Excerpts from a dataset
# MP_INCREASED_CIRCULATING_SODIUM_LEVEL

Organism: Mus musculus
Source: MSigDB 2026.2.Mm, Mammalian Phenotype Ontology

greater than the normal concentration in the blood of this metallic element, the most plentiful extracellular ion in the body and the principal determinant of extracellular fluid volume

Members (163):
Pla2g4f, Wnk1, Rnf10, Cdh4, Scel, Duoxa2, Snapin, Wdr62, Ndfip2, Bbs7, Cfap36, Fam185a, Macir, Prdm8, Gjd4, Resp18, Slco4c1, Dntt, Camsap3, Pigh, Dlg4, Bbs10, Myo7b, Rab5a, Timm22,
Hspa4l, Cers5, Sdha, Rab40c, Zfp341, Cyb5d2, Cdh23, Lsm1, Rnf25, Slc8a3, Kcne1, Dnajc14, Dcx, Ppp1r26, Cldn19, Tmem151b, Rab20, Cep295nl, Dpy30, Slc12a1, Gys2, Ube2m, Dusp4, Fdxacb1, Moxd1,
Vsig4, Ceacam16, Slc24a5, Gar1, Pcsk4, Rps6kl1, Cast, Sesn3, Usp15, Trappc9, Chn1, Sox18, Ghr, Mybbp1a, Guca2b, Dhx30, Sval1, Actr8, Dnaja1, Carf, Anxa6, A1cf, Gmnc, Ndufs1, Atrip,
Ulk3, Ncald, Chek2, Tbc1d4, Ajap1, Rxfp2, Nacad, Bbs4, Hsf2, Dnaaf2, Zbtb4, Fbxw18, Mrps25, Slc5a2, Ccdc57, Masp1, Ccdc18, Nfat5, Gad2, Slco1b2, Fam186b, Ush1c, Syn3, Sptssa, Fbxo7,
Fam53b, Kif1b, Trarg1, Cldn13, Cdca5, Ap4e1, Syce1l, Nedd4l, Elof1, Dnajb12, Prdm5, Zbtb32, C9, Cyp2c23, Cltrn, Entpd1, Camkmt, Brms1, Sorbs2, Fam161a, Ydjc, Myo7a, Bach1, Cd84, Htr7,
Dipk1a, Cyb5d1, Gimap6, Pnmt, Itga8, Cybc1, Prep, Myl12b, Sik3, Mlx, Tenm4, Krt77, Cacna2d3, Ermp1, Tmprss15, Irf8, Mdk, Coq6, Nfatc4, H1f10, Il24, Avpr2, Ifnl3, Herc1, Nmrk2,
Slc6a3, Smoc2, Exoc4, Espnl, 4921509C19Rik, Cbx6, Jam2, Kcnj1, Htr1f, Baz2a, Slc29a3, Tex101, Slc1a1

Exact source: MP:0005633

- _PROMPT_
Each line above should appear again, reproduced exactly.

- _SOLUTION TO THIS EXERCISE_
# MP_INCREASED_CIRCULATING_SODIUM_LEVEL

Organism: Mus musculus
Source: MSigDB 2026.2.Mm, Mammalian Phenotype Ontology

greater than the normal concentration in the blood of this metallic element, the most plentiful extracellular ion in the body and the principal determinant of extracellular fluid volume

Members (163):
Pla2g4f, Wnk1, Rnf10, Cdh4, Scel, Duoxa2, Snapin, Wdr62, Ndfip2, Bbs7, Cfap36, Fam185a, Macir, Prdm8, Gjd4, Resp18, Slco4c1, Dntt, Camsap3, Pigh, Dlg4, Bbs10, Myo7b, Rab5a, Timm22,
Hspa4l, Cers5, Sdha, Rab40c, Zfp341, Cyb5d2, Cdh23, Lsm1, Rnf25, Slc8a3, Kcne1, Dnajc14, Dcx, Ppp1r26, Cldn19, Tmem151b, Rab20, Cep295nl, Dpy30, Slc12a1, Gys2, Ube2m, Dusp4, Fdxacb1, Moxd1,
Vsig4, Ceacam16, Slc24a5, Gar1, Pcsk4, Rps6kl1, Cast, Sesn3, Usp15, Trappc9, Chn1, Sox18, Ghr, Mybbp1a, Guca2b, Dhx30, Sval1, Actr8, Dnaja1, Carf, Anxa6, A1cf, Gmnc, Ndufs1, Atrip,
Ulk3, Ncald, Chek2, Tbc1d4, Ajap1, Rxfp2, Nacad, Bbs4, Hsf2, Dnaaf2, Zbtb4, Fbxw18, Mrps25, Slc5a2, Ccdc57, Masp1, Ccdc18, Nfat5, Gad2, Slco1b2, Fam186b, Ush1c, Syn3, Sptssa, Fbxo7,
Fam53b, Kif1b, Trarg1, Cldn13, Cdca5, Ap4e1, Syce1l, Nedd4l, Elof1, Dnajb12, Prdm5, Zbtb32, C9, Cyp2c23, Cltrn, Entpd1, Camkmt, Brms1, Sorbs2, Fam161a, Ydjc, Myo7a, Bach1, Cd84, Htr7,
Dipk1a, Cyb5d1, Gimap6, Pnmt, Itga8, Cybc1, Prep, Myl12b, Sik3, Mlx, Tenm4, Krt77, Cacna2d3, Ermp1, Tmprss15, Irf8, Mdk, Coq6, Nfatc4, H1f10, Il24, Avpr2, Ifnl3, Herc1, Nmrk2,
Slc6a3, Smoc2, Exoc4, Espnl, 4921509C19Rik, Cbx6, Jam2, Kcnj1, Htr1f, Baz2a, Slc29a3, Tex101, Slc1a1

Exact source: MP:0005633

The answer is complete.